WASHINGTON (Reuters) - The deficit is shrinking considerably more quickly than previously thought, the Congressional Budget Office said on Tuesday in a report that could sap Congress’ sense of urgency to find further budget savings.
In one fell swoop, the non-partisan budget referee slashed its deficit forecast for the current fiscal year by $203 billion from estimates made in February to $642 billion - making it the smallest budget shortfall since 2008.
The CBO said the deficit will fall to $378 billion by 2015 with no congressional action - a sharp contrast to the $1 trillion recession-driven deficits in each of President Barack Obama’s first four years in office.
The revisions are driven largely by rising tax revenue from individuals and corporations as the economy sputters back to life. They also reflect stronger contributions to U.S. Treasury coffers from government-run mortgage finance groups Fannie Mae FNMA.OB and Freddie Mac FMCC.OB.
“Because revenues, under current law, are projected to rise more rapidly than spending in the next two years, deficits in CBO’s baseline projections continue to shrink, falling to 2.1 percent of GDP by 2015,” the CBO said in its report.
That level is considered easily sustainable by budget analysts, who said the report will blunt Republican arguments that rising federal debt levels will soon crush the economy.
“I would say that removes any sense of crisis, and the risk is that Washington starts to get complacent,” said Greg Valliere, chief political strategist at Potomac Research Group, an investment advisory firm in Washington. “It does change the psychology in this town.”
Representative Chris Van Hollen, the top Democrat on the House Budget Committee, took the opportunity to argue against further deep spending cuts.
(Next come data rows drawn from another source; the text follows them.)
L-tryptophan biosynthesis in Candidatus Acidiferrum panamense

Class: Amino-acid biosynthesis. Proteins placed by automatic annotation (unreviewed entries).

Sub-pathway: L-tryptophan from chorismate
Step 1 of 5: anthranilate synthase (EC 4.1.3.27). Genes: trpE (HRJ53_03985, A0A7V8SVF4)
  chorismate + L-glutamine = anthranilate + pyruvate + L-glutamate + H(+) [RHEA:21732]
Step 3 of 5: phosphoribosylanthranilate isomerase (EC 5.3.1.24). Genes: trpF (HRJ53_12960, A0A7V8NR32)
  N-(5-phospho-beta-D-ribosyl)anthranilate = 1-(2-carboxyphenylamino)-1-deoxy-D-ribulose 5-phosphate [RHEA:21540]
Step 4 of 5: indole-3-glycerol-phosphate synthase (EC 4.1.1.48). Genes: trpC (HRJ53_12965, A0A7V8NRA9)
  1-(2-carboxyphenylamino)-1-deoxy-D-ribulose 5-phosphate + H(+) = (1S,2R)-1-C-(indol-3-yl)glycerol 3-phosphate + CO2 + H2O [RHEA:23476]
Step 5 of 5: tryptophan synthase (EC 4.2.1.20). Genes: trpA (HRJ53_18815, A0A7V8NTL3)
  (1S,2R)-1-C-(indol-3-yl)glycerol 3-phosphate + L-serine = D-glyceraldehyde 3-phosphate + L-tryptophan + H2O [RHEA:10532]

“We must avoid austerity measures that would slow job growth in the short term as we also work to reduce the long-term deficit in a balanced way,” he said in a statement.
The deficit debate has already faded in Washington’s consciousness in recent weeks amid brighter economic news and rising government receipts. An anticipated summer fiscal showdown between Democrats and Republicans over raising the debt limit continues to slip, and the CBO said in the report that the Treasury now may be able to go without an increase until November.
On Wednesday, the majority House Republicans are expected to meet to plot strategy on how best to approach the debt limit in light of the improving deficit picture.
Senator Jeff Sessions, the top Republican on the Senate Budget Committee, called the improvement temporary, saying deficits would start a “relentless rise” after 2015 due to the rising costs of programs to care for an aging population.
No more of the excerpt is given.